After an intense year of brainstorming, researching and inventing a product to alleviate malnutrition around the world, seven students at Gulliver Preparatory School have won the Best Presentation Award at the Conrad Spirit of Innovation Challenge.

For the students at the Pinecrest school, their task at hand has just begun.

The award for presenting their project at Kennedy Space Center last week was just one achievement in a list of goals.

“Our goal with the actual presentation wasn’t to win the competition,” said Louis Hamilton, 16, one of the students who focused on producing the prototype. “It’s getting people to watch it from all over the world.”

Gulliver is part of Project Lead The Way, one of the nation’s leading providers of K-12 STEM programs. It serves more than 6,500 schools around the country.

The PLTW Engineering program is about applying science, technology, engineering and math to solve complex, open-ended problems in a real-world context — and that is exactly what the seven students did with their Nutra-Tree mechanical system.

“What we’re trying to do is to create a very different type of student experience. We’re developing skills that are highly sought after in the job market as well as the skills higher education is looking for,” said Dr. Vince Bertram, CEO of PLTW.

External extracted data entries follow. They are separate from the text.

Reactions with no subsystem in an organism or community that the file does not name (part 4 of 4)
Subsystem of allOutput (diCenzo-GC/S_meliloti_pSymA_swapping), a genome-scale metabolic model of an organism or community that the file does not name. It holds 450 reactions and 371 genes.

- UDP-glucose + inner core oligosaccharide lipid A -> UDP + glucosyl-inner core oligosaccharide lipid A in the cytosol. glucosyltransferase I (LPS core synthesis), encoded by Annotation_Ak83.CDS.12283 or Annotation_Ak83.CDS.12284 or Annotation_Ak83.CDS.12285.
- UDP-glucose + glucosyl-inner core oligosaccharide lipid A -> UDP + galactosyl-glucosyl-inner core oligosaccharide lipid A in the cytosol. galactosyltransferase I (LPS core synthesis), encoded by unknown gene.
- UDP-glucose + galactosyl-glucosyl-inner core oligosaccharide lipid A -> UDP + glucosyl-galactosyl-glucosyl-inner core oligosaccharide lipid A in the cytosol. glucosyltransferase II (LPS core synthesis), encoded by Annotation_Ak83.CDS.12283 or Annotation_Ak83.CDS.12284 or Annotation_Ak83.CDS.12285.
- UDP-glucose + glucosyl-galactosyl-glucosyl-inner core oligosaccharide lipid A -> UDP + glucosyl-glucosyl-galactosyl-glucosyl-inner core oligosaccharide lipid A in the cytosol. glucosyltransferase III (LPS core synthesis), encoded by Annotation_Ak83.CDS.12283 or Annotation_Ak83.CDS.12284 or Annotation_Ak83.CDS.12285.
- ADP-L-glycero-D-manno-heptose + glucosyl-glucosyl-galactosyl-glucosyl-inner core oligosaccharide lipid A -> core oligosaccharide lipid A + ADP in the cytosol. heptosyltransferase IV (LPS core synthesis), encoded by unknown gene.
- H2O + O2 + Urate -> CO2 + H2O2 + Allantoin in the cytosol. uricase (EC 1.7.3.3), encoded by Annotation_Ak83.CDS.14094 or Annotation_Ak83.CDS.13259.
- H2O + AIR <-> 2 H+ + Phosphate + 0.5 O2 + Glycolaldehyde + Toxopyrimidine in the cytosol. 4-amino-5-hydroxymethyl-2-methylpyrimidine synthetase, encoded by Annotation_Ak83.CDS.9695.
- Putrescine + S-Adenosyl-L-methionine -> Spermidine + CO2 + 5-Methylthioadenosine in the cytosol. Spermidine synthase, encoded by unknown gene.
- O2 + FMNH2 <-> H2O + D-Erythrose4-phosphate + Dimethylbenzimidazole in the cytosol. 5,6-dimethylbenzimidazole synthase, encoded by Annotation_Ak83.CDS.12564.
- UDP-glucose + alpha-D-Galactosyl-diphosphoundecaprenol <-> UDP + cpdEPSi2 in the cytosol. Glucosyltransferase, encoded by Annotation_Ak83.CDS.10112.
- UDP-glucose + cpdEPSi2 <-> UDP + cpdEPSi3 in the cytosol. Glucosyltransferase, encoded by Annotation_Ak83.CDS.10113.
- Acetyl-CoA + cpdEPSi3 <-> CoA + cpdEPSi4 in the cytosol. Acetyltransferase, encoded by Annotation_Ak83.CDS.10126.
- UDP-glucose + cpdEPSi4 <-> UDP + cpdEPSi5 in the cytosol. Glucosyltransferase, encoded by Annotation_Ak83.CDS.10111.
- UDP-glucose + cpdEPSi5 <-> UDP + cpdEPSi6 in the cytosol. Glucosyltransferase, encoded by Annotation_Ak83.CDS.10110.
- UDP-glucose + cpdEPSi6 <-> UDP + cpdEPSi7 in the cytosol. Glucosyltransferase, encoded by Annotation_Ak83.CDS.10121.
- UDP-glucose + cpdEPSi7 <-> UDP + cpdEPSi8 in the cytosol. Glucosyltransferase, encoded by Annotation_Ak83.CDS.10119.
- Succinyl-CoA + cpdEPSi8 <-> UDP + cpdEPSi9 in the cytosol. Succinyltransferase, encoded by Annotation_Ak83.CDS.10115.
- UDP-glucose + cpdEPSi9 <-> UDP + cpdEPSi10 in the cytosol. Glucosyltransferase, encoded by unknown gene.
- H2O + Phosphoenolpyruvate + cpdEPSi10 <-> H+ + Phosphate + cpdEPSi11 in the cytosol. Pyruvyltransferase, encoded by Annotation_Ak83.CDS.10120.
- ATP + D-Chondrosamine -> ADP + D-Galactosamine 6-phosphate in the cytosol. Galactosamine kinase, encoded by Annotation_Ak83.CDS.10459.
- H2O + N5-Methyl-L-glutamine <-> L-Glutamate + NH3 + N-Methyl-L-glutamate in the cytosol. N-methyl-L-glutamate synthase, encoded by Annotation_Ak83.CDS.14229 and Annotation_Ak83.CDS.14230 and Annotation_Ak83.CDS.14231.
- H2O + 2 ATP + 2 L-Glutamine + Hydrogenobyrinate <-> PPi + 2 ADP + 2 L-Glutamate + Hydrogenobyrinate diamide in the cytosol. Hydrogenobyrinate  <=> Hydrogenobyrinate a,c diamide, encoded by Annotation_Ak83.CDS.12727.
- NADH + H2O + N-Methyl-L-glutamate <-> NAD + L-Glutamate + Formaldehyde in the cytosol. N-methyl glutamate dehydrogenase, encoded by Annotation_Ak83.CDS.14224 and Annotation_Ak83.CDS.14225 and Annotation_Ak83.CDS.14226 and Annotation_Ak83.CDS.14227.
- L-Glutamine + cpdNAGG <-> L-Glutamate + cpdNAGGA in the cytosol. N-acetylglutaminylglutamine amide synthase, encoded by Annotation_Ak83.CDS.9191.
- ATP + L-Glutamate + 10-Formyltetrahydrofolate -> H+ + Phosphate + ADP + 10-Formyl-THF-L-glutamate in the cytosol. 10-Formyltetrahydrofolate:L-glutamate ligase (ADP-forming) (EC 6.3.2.12, 6.3.2.17), encoded by Annotation_Ak83.CDS.14172 and Annotation_Ak83.CDS.14172.
- 2-Oxoglutarate + 4-Hydroxy-L-glutamate <-> L-Glutamate + 4-Hydroxy-2-oxoglutarate in the cytosol. 4-Hydroxy-L-glutamate:2-oxoglutarate aminotransferase (EC 2.6.1.23), encoded by (Annotation_Ak83.CDS.12756 or Annotation_Ak83.CDS.13177 or Annotation_Ak83.CDS.12446 or Annotation_Ak83.CDS.14446 or Annotation_Ak83.CDS.11028 or Annotation_Ak83.CDS.9610 or Annotation_Ak83.CDS.13356 or Annotation_Ak83.CDS.14092) or (Annotation_Ak83.CDS.8307 or Annotation_Ak83.CDS.12685 or Annotation_Ak83.CDS.8332).
- H+ + L-Glutamate + L-3-Cyanoalanine -> H2O + CO2 + gamma-Glutamyl-3-aminopropiononitrile in the cytosol. (5-Glutamyl)-peptide:amino-acid 5-glutamyltransferase (EC 2.3.2.2), encoded by Annotation_Ak83.CDS.9723.
- H2O + gly-glu-L <-> L-Glutamate + Glycine in the cytosol. aminopeptidase, encoded by Annotation_Ak83.CDS.14290 or Annotation_Ak83.CDS.8574 or Annotation_Ak83.CDS.11556 or (Annotation_Ak83.CDS.10069 or Annotation_Ak83.CDS.12450) or Annotation_Ak83.CDS.11768.
- H2O + ala-L-glu-L <-> L-Glutamate + L-Alanine in the cytosol. aminopeptidase, encoded by Annotation_Ak83.CDS.14290 or Annotation_Ak83.CDS.8574 or Annotation_Ak83.CDS.11556 or (Annotation_Ak83.CDS.10069 or Annotation_Ak83.CDS.12450) or Annotation_Ak83.CDS.11768.
- H2O + ala-L-asp-L <-> L-Alanine + L-Aspartate in the cytosol. aminopeptidase (EC 3.4.13.18), encoded by Annotation_Ak83.CDS.14290 or Annotation_Ak83.CDS.8574 or Annotation_Ak83.CDS.11556 or (Annotation_Ak83.CDS.10069 or Annotation_Ak83.CDS.12450) or Annotation_Ak83.CDS.11768.
- H2O + H+ + met-L-ala-L <-> L-Alanine + L-Methionine in the cytosol. aminopeptidase, encoded by Annotation_Ak83.CDS.8574 or Annotation_Ak83.CDS.14290 or (Annotation_Ak83.CDS.10069 or Annotation_Ak83.CDS.12450) or Annotation_Ak83.CDS.11768 or Annotation_Ak83.CDS.11556.
- H2O + Ala-Gln <-> L-Glutamine + L-Alanine in the cytosol. aminopeptidase (EC 3.4.13.18), encoded by Annotation_Ak83.CDS.14290 or Annotation_Ak83.CDS.8574 or Annotation_Ak83.CDS.11556 or (Annotation_Ak83.CDS.10069 or Annotation_Ak83.CDS.12450) or Annotation_Ak83.CDS.11768.
- H2O + L-alanylglycine <-> L-Alanine + Glycine in the cytosol. aminopeptidase (EC 3.4.13.18), encoded by Annotation_Ak83.CDS.14290 or Annotation_Ak83.CDS.8574 or Annotation_Ak83.CDS.11556 or (Annotation_Ak83.CDS.10069 or Annotation_Ak83.CDS.12450) or Annotation_Ak83.CDS.11768.
- H2O + Gly-Met <-> Glycine + L-Methionine in the cytosol. aminopeptidase (EC 3.4.13.18), encoded by Annotation_Ak83.CDS.14290 or Annotation_Ak83.CDS.8574 or Annotation_Ak83.CDS.11556 or (Annotation_Ak83.CDS.10069 or Annotation_Ak83.CDS.12450) or Annotation_Ak83.CDS.11768.
- H2O + gly-asp-L <-> L-Aspartate + Glycine in the cytosol. aminopeptidase (EC 3.4.13.18), encoded by Annotation_Ak83.CDS.14290 or Annotation_Ak83.CDS.8574 or Annotation_Ak83.CDS.11556 or (Annotation_Ak83.CDS.10069 or Annotation_Ak83.CDS.12450) or Annotation_Ak83.CDS.11768.
- H2O + gly-asn-L <-> Glycine + L-Asparagine in the cytosol. aminopeptidase, encoded by Annotation_Ak83.CDS.14290 or Annotation_Ak83.CDS.8574 or Annotation_Ak83.CDS.11556 or (Annotation_Ak83.CDS.10069 or Annotation_Ak83.CDS.12450) or Annotation_Ak83.CDS.11768.
- H2O + Gly-Gln <-> L-Glutamine + Glycine in the cytosol. aminopeptidase (EC 3.4.13.18), encoded by Annotation_Ak83.CDS.14290 or Annotation_Ak83.CDS.8574 or Annotation_Ak83.CDS.11556 or (Annotation_Ak83.CDS.10069 or Annotation_Ak83.CDS.12450) or Annotation_Ak83.CDS.11768.
- H2O + Gly-Cys <-> L-Cysteine + Glycine in the cytosol. Gly-Cys aminopeptidase (EC 3.4.11.2), encoded by Annotation_Ak83.CDS.14290 or Annotation_Ak83.CDS.8574 or Annotation_Ak83.CDS.11556 or (Annotation_Ak83.CDS.10069 or Annotation_Ak83.CDS.12450) or Annotation_Ak83.CDS.11768.
- H2O + Gly-Leu <-> L-Leucine + Glycine in the cytosol. Gly-Leu aminopeptidase (EC 3.4.11.2), encoded by Annotation_Ak83.CDS.14290 or Annotation_Ak83.CDS.8574 or Annotation_Ak83.CDS.11556 or (Annotation_Ak83.CDS.10069 or Annotation_Ak83.CDS.12450) or Annotation_Ak83.CDS.11768.
- H2O + Gly-Phe <-> Glycine + L-Phenylalanine in the cytosol. Gly-Phe aminopeptidase (EC 3.4.11.2), encoded by Annotation_Ak83.CDS.14290 or Annotation_Ak83.CDS.8574 or Annotation_Ak83.CDS.11556 or (Annotation_Ak83.CDS.10069 or Annotation_Ak83.CDS.12450) or Annotation_Ak83.CDS.11768.
Selenocompound metabolism in Gardnerella vaginalis
Subsystem of 2702.150 (emmamglass/Gardnerella_Pangenome), a genome-scale metabolic model of Gardnerella vaginalis. It holds 6 reactions and 15 genes.
The model file names no subsystems; reactions are grouped by the subsystem or pathway that their identifiers have in BiGG, VMH, KEGG or MetaCyc.

reaction | equation | compartment | EC | gene rule | PMID
ATP:selenate adenylyltransferase | Selenate + ATP ⇌ PPi + Adenylylselenate | cytosol | 2.7.7.4 | abq:ABAZ39_06030 or pmob:HG718_01310 or pcay:FRD00_13355 or rpe:RPE_1761 or azt:TSH58p_03810 | -
Hydrogen selenide:NADP+ oxidoreductase | Selenite + 3 NADPH + 4 H+ ⇌ Selenide + 3 H2O + 3 NADP | cytosol | 1.8.1.-, 1.8.1.9 | sfu:Sfum_3874 or myv:G155_14230 or ffa:FFWV33_10370 or gva:HMPREF0424_0054 | -
CHLREDRAFT_179884 aminotransferase-like protein [SP:A8JGE3_CHLRE] | Selenocysteine + AH2 ⇌ A + L-Alanine + Selenide | cytosol | 4.4.1.16 | rvi:RVIR1_05940 or cuj:CUL131002_1183c or gva:HMPREF0424_0386 | -
methaneselenol:NADP+ oxidoreductase | Methylselenic acid + 2 NADPH + 3 H+ ⇌ Methaneselenol + 2 H2O + 2 NADP | cytosol | 1.8.1.9 | sfu:Sfum_3874 or myv:G155_14230 or ffa:FFWV33_10370 or gva:HMPREF0424_0054 | -
5-methyltetrahydropteroyltri-L-glutamate:L-selenohomocysteine Se-methyltransferase | 5-Methyltetrahydropteroyltri-L-glutamate + Selenohomocysteine ⇌ Tetrahydropteroyltri-L-glutamate + Selenomethionine | cytosol | 2.1.1.13, 2.1.1.14 | daa:AKL17_2636 or gva:HMPREF0424_0934 | -
Selenomethionine:tRNAMet ligase (AMP-forming) | Selenomethionine + ATP + 2 H+ + tRNA(Met) ⇌ Selenomethionyl-tRNA(Met) + PPi + AMP | cytosol | 6.1.1.10 | gva:HMPREF0424_1256 | -

Genes: abq:ABAZ39_06030, pmob:HG718_01310, pcay:FRD00_13355, rpe:RPE_1761, azt:TSH58p_03810, sfu:Sfum_3874, myv:G155_14230, ffa:FFWV33_10370, gva:HMPREF0424_0054, gva:HMPREF0424_1256, rvi:RVIR1_05940, cuj:CUL131002_1183c, gva:HMPREF0424_0386, daa:AKL17_2636, gva:HMPREF0424_0934
One subsystem of Model Exported from COBRA Toolbox (hongzhonglu/yeast_GEM_multi_omics_analysis), a genome-scale metabolic model of Saccharomyces cerevisiae S288C: 4 reactions and 1 gene.

1. 4PP-IP5 pyrophosphorylation to 4,5-PP2-IP4
   4-diphospho-1D-myo-inositol pentakisphosphate + ATP + H+ => 4,5-bis(diphospho)-1D-myo-inositol tetrakisphosphate + ADP  (cytoplasm)
   Genes: KCS1
   Note: model.S(601,57) curated (PR #222) | model.S(610,57) curated (PR #222)

2. 5-diphosphoinositol-1,2,3,4,6-pentakisphosphate synthase
   ATP + myo-inositol hexakisphosphate => 5-diphospho-1D-myo-inositol pentakisphosphate + ADP  (cytoplasm)
   Genes: KCS1
   Note: model.S(601,66) curated (PR #222)

3. 6PP-IP5 pyrophosphorylation to 5,6-PP2-IP4
   6-diphospho-1D-myo-inositol pentakisphosphate + ATP + H+ => 5,6-bis(diphospho)-1D-myo-inositol tetrakisphosphate + ADP  (cytoplasm)
   Genes: KCS1
   Note: alternative MetaNetX ID MNXR112453 (PR #220) | alternative KEGG ID R08964 (PR #220) | model.S(601,76) curated (PR #222) | model.S(610,76) curated (PR #222)

4. diphosphoinositol-1,3,4,6-tetrakisphosphate synthase
   ATP + 2 H+ + myo-inositol 1,3,4,5,6-pentakisphosphate + 2 phosphate => 5,6-bis(diphospho)-1D-myo-inositol tetrakisphosphate + ADP + 2 H2O  (cytoplasm)
   Genes: KCS1
   Note: model.S(601,315) curated (PR #222)

Subsystem: Phosphatidylinositol signaling system
Folate transport and metabolism - Nitrosomonas sp. Is79A3
KEGG pathway nii04981
Organism: Nitrosomonas sp. Is79A3 (Prokaryotes > Bacteria > Betaproteobacteria > Nitrosomonas)
Only part of this genome's gene assignments is listed here.
Class: Organismal Systems > Digestive system

Genes:
- Nit79A3_1790: dihydrofolate reductase region [K00287; EC 1.5.1.3]
- Nit79A3_2732: methionine synthase [K00548; EC 2.1.1.13]
- Nit79A3_1791: Thymidylate synthase [K00560; EC 2.1.1.45]
- Nit79A3_0161: glycine hydroxymethyltransferase [K00600; EC 2.1.2.1]
- Nit79A3_0905: 5-formyltetrahydrofolate cyclo-ligase [K01934; EC 6.3.3.2]
One subsystem of 378_genome (pavan-kumar-s/community_modelling), a genome-scale metabolic model of an organism or community that the file does not name: 29 reactions and 4 genes.

reaction | equation | compartment | EC | gene rule | PMID
Adenosine 5'-monophosphate phosphohydrolase | H2O + AMP -> Phosphate + Adenosine | cytosol | 3.1.3.5 | NODE_2_276011_276775 | -
Adenosine ribohydrolase | H2O + Adenosine -> Adenine + D-Ribose | cytosol | 3.2.2.1 | NODE_1_179431_180414 | -
Xanthosine ribohydrolase | H2O + Xanthosine <-> D-Ribose + XAN | cytosol | 3.2.2.1 | NODE_1_179431_180414 | -
N-D-ribosylpurine ribohydrolase | H2O + Nebularine <-> D-Ribose + Purine | cytosol | 3.2.2.1 | NODE_1_179431_180414 | -
N-D-ribosylpurine ribohydrolase | H2O + Nebularine <-> Purine + beta-D-Ribofuranose | cytosol | 3.2.2.1 | NODE_1_179431_180414 | -
Adenosine ribohydrolase | H2O + Adenosine <-> Adenine + beta-D-Ribofuranose | cytosol | 3.2.2.1 | NODE_1_179431_180414 | -
Guanosine ribohydrolase | H2O + Guanosine <-> Guanine + beta-D-Ribofuranose | cytosol | 3.2.2.1 | NODE_1_179431_180414 | -
Inosine ribohydrolase | H2O + Inosine <-> HYXN + beta-D-Ribofuranose | cytosol | 3.2.2.1 | NODE_1_179431_180414 | -
Xanthosine ribohydrolase | H2O + Xanthosine <-> XAN + beta-D-Ribofuranose | cytosol | 3.2.2.1 | NODE_1_179431_180414 | -
Cytidine-5'-monophosphate phosphohydrolase | H2O + CMP -> Phosphate + Cytidine | cytosol | 3.1.3.5 | NODE_2_276011_276775 | -
Uridine 5'-monophosphate phosphohydrolase | H2O + UMP -> Phosphate + Uridine | cytosol | 3.1.3.5 | NODE_2_276011_276775 | -
Inosine 5'-monophosphate phosphohydrolase | H2O + IMP -> Phosphate + Inosine | cytosol | 3.1.3.5 | NODE_2_276011_276775 | -
Inosine ribohydrolase | H2O + Inosine -> D-Ribose + HYXN | cytosol | 3.2.2.1 | NODE_1_179431_180414 | -
IMP:NAD+ oxidoreductase | H2O + NAD + IMP <-> H+ + NADH + XMP | cytosol | 1.1.1.205, 1.2.1.14 | NODE_1_2461775_2460312 or NODE_1_1760015_1761457 | -
Xanthosine 5'-phosphate phosphohydrolase | H2O + XMP -> Phosphate + Xanthosine | cytosol | 3.1.3.5 | NODE_2_276011_276775 | -
Guanosine 5'-monophosphate phosphohydrolase | H2O + GMP -> Phosphate + Guanosine | cytosol | 3.1.3.5 | NODE_2_276011_276775 | -
Guanosine ribohydrolase | H2O + Guanosine -> D-Ribose + Guanine | cytosol | 3.2.2.1 | NODE_1_179431_180414 | -
Thymidylate 5'-phosphohydrolase | H2O + dTMP -> Phosphate + Thymidine | cytosol | 3.1.3.5 | NODE_2_276011_276775 | -
2'-Deoxycytidine 5'-monophosphate phosphohydrolase | H2O + dCMP -> Phosphate + Deoxycytidine | cytosol | 3.1.3.5 | NODE_2_276011_276775 | -
2'-Deoxyguanosine 5'-monophosphate phosphohydrolase | H2O + dGMP -> Phosphate + Deoxyguanosine | cytosol | 3.1.3.5 | NODE_2_276011_276775 | -
2'-Deoxyadenosine 5'-monophosphate phosphohydrolase | H2O + dAMP -> Phosphate + Deoxyadenosine | cytosol | 3.1.3.5 | NODE_2_276011_276775 | -
2'-Deoxyuridine 5'-monophosphate phosphohydrolase | H2O + dUMP -> Phosphate + Deoxyuridine | cytosol | 3.1.3.5 | NODE_2_276011_276775 | -
Nicotinamide ribonucleotide phosphohydrolase | H2O + Nicotinamide ribonucleotide -> Phosphate + N-Ribosylnicotinamide | cytosol | 3.1.3.5 | NODE_2_276011_276775 | -
N-Ribosylnicotinamide ribohydrolase | H2O + N-Ribosylnicotinamide -> H+ + D-Ribose + Nicotinamide | cytosol | 3.2.2.1 | NODE_1_179431_180414 | -
N-ribosylnicotinamide ribohydrolase | H2O + N-Ribosylnicotinamide -> H+ + Nicotinamide + beta-D-Ribofuranose | cytosol | 3.2.2.1 | NODE_1_179431_180414 | -
Nicotinate D-ribonucleotide phosphohydrolase | H2O + Nicotinate ribonucleotide -> Phosphate + Nicotinate D-ribonucleoside | cytosol | 3.1.3.5 | NODE_2_276011_276775 | -
5'-ribonucleotide phosphohydrolase | H2O + 5'-Ribonucleotide -> H+ + Phosphate + Ribonucleoside | cytosol | 3.1.3.5 | NODE_2_276011_276775 | -
5'-nucleotidase (dIMP) | H2O + dIMP -> Phosphate + Deoxyinosine | cytosol | 3.1.3.5 | NODE_2_276011_276775 | -
6-thioinosine 5'-monophosphate:NAD+ oxidoreductase | H2O + NAD + 6-Thioinosine 5'-monophosphate <-> H+ + NADH + 6-Thioxanthine 5'-monophosphate | cytosol | 1.1.1.205, 1.2.1.14 | NODE_1_2461775_2460312 or NODE_1_1760015_1761457 | -

Subsystem: adenosine nucleotides degradation I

“We’re very proud of the students, teachers and school leaders at Gulliver Prep. These students do remarkable work.”

Their inspiration began after consulting Go Haiti — Generations of Hope, Haiti, a nonprofit organization committed to reaching the lost and poor of Haiti. The president and co-founder of the organization, Dr. Franco Jean-Louis, introduced the students to a highly nutritious “miracle” plant: moringa.

The plant has high nutritional value containing calcium, vitamin C, phosphorus, beta-carotene, protein, iron, potassium among others. It has numerous health benefits like anti-inflammatory, anti-bacterial effects and is extremely beneficial for the digestive system.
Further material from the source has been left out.